The input.
Paper: PMC4506269
Source: Rummagene, which extracts columns of genes from supplementary tables. Genes are given as human symbols even where the study used another organism, and not in the table's order.

Column: v1.xml-Table_2-GeneSymbol
Genes (60): H3C4, TP53I3, ID2, NLRX1, AEN, SEL1L, LRRFIP2, RAPGEF2, COIL, BLOC1S2, ITPR1, E2F8, GADD45A, TOPORS, ARRDC4, PTGER4, PHLDA3, DAAM1, TNFRSF17, CDKN1A, H2BC14, LCE1E, FBXO22, BTG2, SEMG2, PRKAB2, PLK3, DCP1B, BRMS1L, MEX3B, CENPE, AMER1, ACTA2, TM7SF3, H2BC3, RPS27L, CCP110, MDM2, H1-4, PCDH8, PRKAB1, TRIAP1, RBM12B, CBLB, SERTAD1, SMAD5, PPM1D, E2F7, CEBPD, H2BC15, RRM2B, DUSP14, TRIM22, GXYLT1, EI24, TIGAR, ITPKC, B3GNT2, IKBIP, DDB2
Column: 12864_2025_11541_MOESM1_ESM.xlsx-Supplementary_Table_S15-Unnamed_4
Column: OncolRes-31-28791-s001.doc-2-Table_S3_DE-genes_regulated_by_ASO-LLNLR-299G3_1
Caption: Overlapped genes obtained from intersection of RNA-seq and ChIRP-seq dataset
Genes (814): ABCA6, ABCA9, ABCC12, ABCC2, ABCG5, ABO, ACRBP, ACTA1, ACTL7B, ACTN3, ACY1, ADAM20, ADAM30, ADAM32, ADAMTS4, ADCY10, ADGRG3, ADGRV1, ADHFE1, ADRA2B, AGBL2, AGER, AIPL1, AKAP3, ALB, ALDH8A1, ALLC, ALPK3, AMER2, AMHR2, AMPD1, ANGPTL6, ANKRD31, ANKRD34A, ANKRD61, AOC3, APOA1, APOA4, APOL4, ARC, ARHGAP30, ARHGAP9, ARID3C, ARL13A, ART4, ASB14, ASB2, ASB5, ASGR1, ASGR2, ASIC4, ASPN, ASTL, ATP1A2, ATP2A1, AVIL, AXDND1, AZU1, B3GALT4, B4GALNT2, BAAT, BAIAP2L2, BCL2L15, BEST2, BHLHE41, BNIPL, BTBD16, BTLA, C11orf65, C11orf86, C11orf91, C17orf78, C19orf38, C19orf84, C1orf162, C1orf54, C2, C20orf204, C3orf22, C4B, C5AR1, C5AR2, C8G, CA5A, CABP4, CABP5, CABP7, CACNA1B, CAMKV, CAPN11, CARMIL2, CASS4, CATSPER3, CATSPER4, CBLL2, CBLN3, CCDC116, CCDC13, CCDC166, CCDC17, CCDC62, CCDC74B, CCDC89, CD101, CD1A, CD226, CD7, CD79A, CDHR2, CDHR4, CDHR5, CDKL4, CEACAM16, CEL, CELA1, CELA2A, CEP295NL, CETP, CFAP141, CFAP157, CFAP65, CFAP70, CFAP90, CFAP97D1, CFAP97D2, CHD5, CHGA, CHRM4, CHRM5, CHRNA10, CHRNA4, CHRNB2, CIB4, CIDEA, CIMAP3, CKM, CLCA2, CLCN1, CLDN11, CLDN6, CLEC10A, CLEC18A, CLEC18B, CLEC1A, CLEC7A, CNBD2, CNGA4, CNTD1, COL20A1, COL21A1, COL2A1, COLEC11, CORIN, CPA5, CPLX3, CPN2, CPNE9, CRX, CRYBB2, CSPG5, CSRNP3, CTCFL, CTRB1, CTRB2, CTRC, CTRL, CUBN, CUZD1, CXCL2, CXCL3, CXCL8, CXCR4, CYP27C1, CYP2C18, CYP2C19, CYP2C8, CYP2D6, CYP2E1, DACT3, DCAF4L1, DCDC2C, DCN, DCST1, DDC, DDR2, DLK1, DLL4, DLX2, DNAH10, DNAH11, DNAH12, DNAH17, DNAH2, DNAJB8, DNAJC28, DPEP1, DPEP2NB, DPRX, DRC11L, DRC7, DRICH1, ECM2, EFCAB8, EFHB, EFNA2, EGR2, EGR4, EID3, ELANE, ELAVL3, EMC10, ENDOU, EPHX3, ERICH4, ESAM, ESPNL, ESR2, ETV3L, EVI2A, F10, F11, F2, F2RL3, FAM177B, FAM186A, FAM186B, FAM194C, FAM209A, FAM209B, FAM228A, FAT3, FAXDC2, FBLL1, FBXL22, FBXO24, FBXW10, FBXW10B, FCN2, FERMT3, FFAR3, FGF21, FGF6, FITM1, FNDC7, FOS, FOSB, FOXD4, FOXD4L1, FOXD4L3, FOXD4L4, FOXD4L5, FOXD4L6, FOXE3, FOXL3, FREY1, FRMD7, FRZB, FSCN3, FSD2, G6PC1, GABRR1, GADD45B, GADD45G, GAL3ST1, GARIN1B, GARIN2, GARIN4, GARIN5B, GCKR, GCM1, GCNA, GDF9, GDPD2, GDPD4, GFRA3, GH1, GHRL, GIMAP8, GIPC3, GJD4, GLT6D1, GLYATL3, GNAT1, GNB3, GNLY, GOLGA6A, GOLGA6B, GOLGA8O, GP5, GP6, GPBAR1, GPHB5, GPR132, GPR25, GPR4, GPR52, GPR83, GPR84, GPRC5D, GPT, GREM1, GRK1, GRK7, GRM2, GRP, GSC2, GSDMA, GSG1L2, GSX2, GUCA2A, GYS2, H2AC17, H2BC10, H2BC6, H2BC7, H3C1, H3C3, H3C8, HAL, HAMP, HAPLN4, HCLS1, HDC, HEY1, HGFAC, HIC1, HIPK4, HK3, HLA-DPB1, HMCN2, HORMAD2, HOXA2, HOXB1, HRC, HRH3, HSF5, HSFX2, HSPB7, HTRA4, HUS1B, ICAM4, ID2, IFFO1, IFNA6, IHH, IL13, IL16, IL17B, IL20RB, IL2RB, IL31, IL4I1, IL6, IMPG2, INHBC, INSL4, INTS6L, IQCN, ISM1, ITGA10, ITGB7, ITIH4, KCNE4, KCNH4, KCNN3, KIF17, KIF25, KIF5A, KIRREL2, KISS1R, KLF1, KLF17, KLHL31, KLHL40, KLK14, KLKB1, KLLN, KLRC2, KNCN, KRT1, KRT14, KRT2, KRT3, KRT31, KRT33A, KRT36, KRT38, KRT4, KRT6B, KRT72, KRT73, KRT74, KRT76, KRT77, KRT78, KRT79, KRT9, KRTAP4-12, KRTDAP, LAG3, LAX1, LCN12, LCNL1, LCT, LDB3, LDHAL6A, LDHAL6B, LDHC, LDLRAD4, LEFTY1, LEKR1, LGALS4, LGALS9, LGSN, LHX3, LIN28A, LNP1, LOC102724474, LOC102724594, LOC105376335, LOC107986982, LOC112268119, LOC400499, LPXN, LRCOL1, LRGUK, LRIT3, LRRC14B, LRRC15, LRRC43, LRRN4CL, LRTM2, LRTM3, LSMEM2, LST1, LTA, MAFB, MAK, MAP7D2, MAS1, MASP1, MASP2, MATK, MATN4, MC5R, MCHR1, MEFV, MEIG1, MEIOB, MEIOC, MEIOSIN, MEX3B, MFAP4, MICAL2, MIP, MLIP, MLNR, MMP12, MMP25, MOBP, MOV10L1, MPIG6B, MPP4, MPZ, MRC1, MRLN, MSH4, MT1A, MT1H, MUC13, MUC17, MUC2, MUC20, MUC21, MUC8, MUCL3, MYB, MYBPC3, MYBPHL, MYH11, MYH3, MYH7B, MYLK2, MYO1A, MYO1G, MYO1H, MYOCOS, MYOM1, MYOZ3, N4BP2L1, NACAD, NANOS3, NCKAP1L, NEK10, NGFR, NHLH1, NIM1K, NKAPL, NLGN3, NLRP12, NOSTRIN, NPC1L1, NPHS1, NPIPA7, NPIPB11, NPIPB13, NPIPB2, NPIPB6, NR1D1, NR4A2, NR4A3, NR5A1, NRBP2, NRIP3, NTRK1, NUP210L, NWD2, OIT3, OPALIN, OPN5, OR10H1, OR13A1, OR1F1, OR2C1, OR4D1, OR5AU1, OR6J1, OR7D2, ORM1, ORM2, OSM, OTOP1, OVCH1, OVGP1, PADI3, PATL2, PCDHB10, PCDHB7, PCDHGA8, PDE4C, PDE6G, PECAM1, PERM1, PEX39, PHKG1, PIERCE2, PIWIL3, PKLR, PLA2G2F, PLA2G4B, PLA2G4C, PLA2G4E, PLB1, PLCD4, PLD4, PLEKHD1, PLIN5, PLSCR2, PLVAP, PNLDC1, PODN, POU2F2, POU3F1, POU4F1, POU5F2, PPEF2, PPP1R27, PRAM1, PRDM1, PRDM12, PRDM14, PRODH, PROX1, PROZ, PRPH, PRR23E, PRR35, PRR4, PRRT1B, PSG11, PSG2, PSG4, PSG7, PTCH2, PTPN22, PTX3, PVALEF, PXT1, PYGM, PZP, RAB33A, RAB40A, RAB40AL, RAB44, RAD51AP2, RAD9B, RAPSN, RASD1, RASIP1, RASL10A, RCN3, REC8, REELD1, RELN, RENBP, RHOH, RIIAD1, RLN3, RNASE13, RND1, RNF112, RNF212, RNF212B, ROPN1L, RP1, RPGRIP1, RPL3L, RPS6KL1, RRH, RSPH10B, RSPH4A, RSPH6A, RSPH9, RTP2, S1PR4, SAA2, SACK1C, SACK1E, SAG, SAP25, SARM1, SBSN, SCARF1, SCG2, SCN4A, SCNN1G, SCRT1, SCUBE2, SELPLG, SEMA3G, SEMA4A, SEMG1, SEPTIN12, SERINC4, SERPINB9, SERPINC1, SERPIND1, SGCA, SH2D4B, SH2D6, SHISA7, SHLD3, SIGLEC11, SIGLEC16, SIK1, SIX3, SLC22A1, SLC22A13, SLC22A14, SLC25A34, SLC26A7, SLC27A5, SLC28A1, SLC30A10, SLC35D3, SLC35G5, SLC39A12, SLC39A2, SLC44A4, SLC44A5, SLC4A1, SLC5A11, SLC5A5, SLC6A13, SLC6A3, SLC6A4, SLC7A3, SLC7A9, SLC8A2, SLC8A3, SLFN11, SLFN14, SLFNL1, SLX1B, SMIM41, SNAI1, SNX31, SPACDR, SPATA22, SPATA31H1, SPATA32, SPDEF, SPDYA, SPDYE21, SPEGNB, SPEM2, SPEM3, SPI1, SPIB, SPMAP1, SPMIP1, SPOCK2, SRARP, SRD5A2, SRL, SRRM5, SSMEM1, SSTR3, SSUH2, STAB1, STAC3, STAR, STARD5, STEAP4, STPG3, STPG4, STX19, SULT1A4, SUMO4, SYNPO2, SYT4, SYT5, TAC3, TAGLN3, TAMALIN, TARM1, TAS1R2, TAT, TBC1D26, TBX21, TCAP, TCIM, TDRD12, TEK, TEKT2, TENT5C, TERB1, TEX101, TEX14, TEX29, TEX35, TF, TG, TGM4, THBS2, THRSP, THSD8, TM4SF18, TMEM119, TMEM150B, TMEM151B, TMEM204, TMEM225B, TMEM236, TMEM240, TMEM31, TMEM74, TMEM81, TMEM88, TMEM95, TMOD4, TMPRSS11B, TMPRSS9, TNF, TNFRSF4, TNFSF14, TNFSF18, TNFSF4, TNNI1, TNNI2, TPPP, TRANK1, TRIM59, TRIM67, TRIM72, TSGA10IP, TSPO2, TSSK2, TTBK1, TTLL10, TUBB1, TXNDC2, U2AF1, UBAP1L, UCN, UCP3, UNCX, UPK1B, USP50, USP6, UTS2B, VHLL, VWCE, WDR49, WDR86, WDR87, WDR97, WFIKKN1, WFIKKN2, WNT9B, ZAN, ZBP1, ZDHHC11B, ZDHHC19, ZFP3, ZFR2, ZNF404, ZNF501, ZNF546, ZNF547, ZNF560, ZNF709, ZNF750, ZNF799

What you have to do. Starting at the line above that holds "Source: Rummagene, which" and ending at the line that holds "Column: v1.xml-Table_2-GeneSymbol", transcribe each line exactly and include no other lines.

Result.
Source: Rummagene, which extracts columns of genes from supplementary tables. Genes are given as human symbols even where the study used another organism, and not in the table's order.

Column: v1.xml-Table_2-GeneSymbol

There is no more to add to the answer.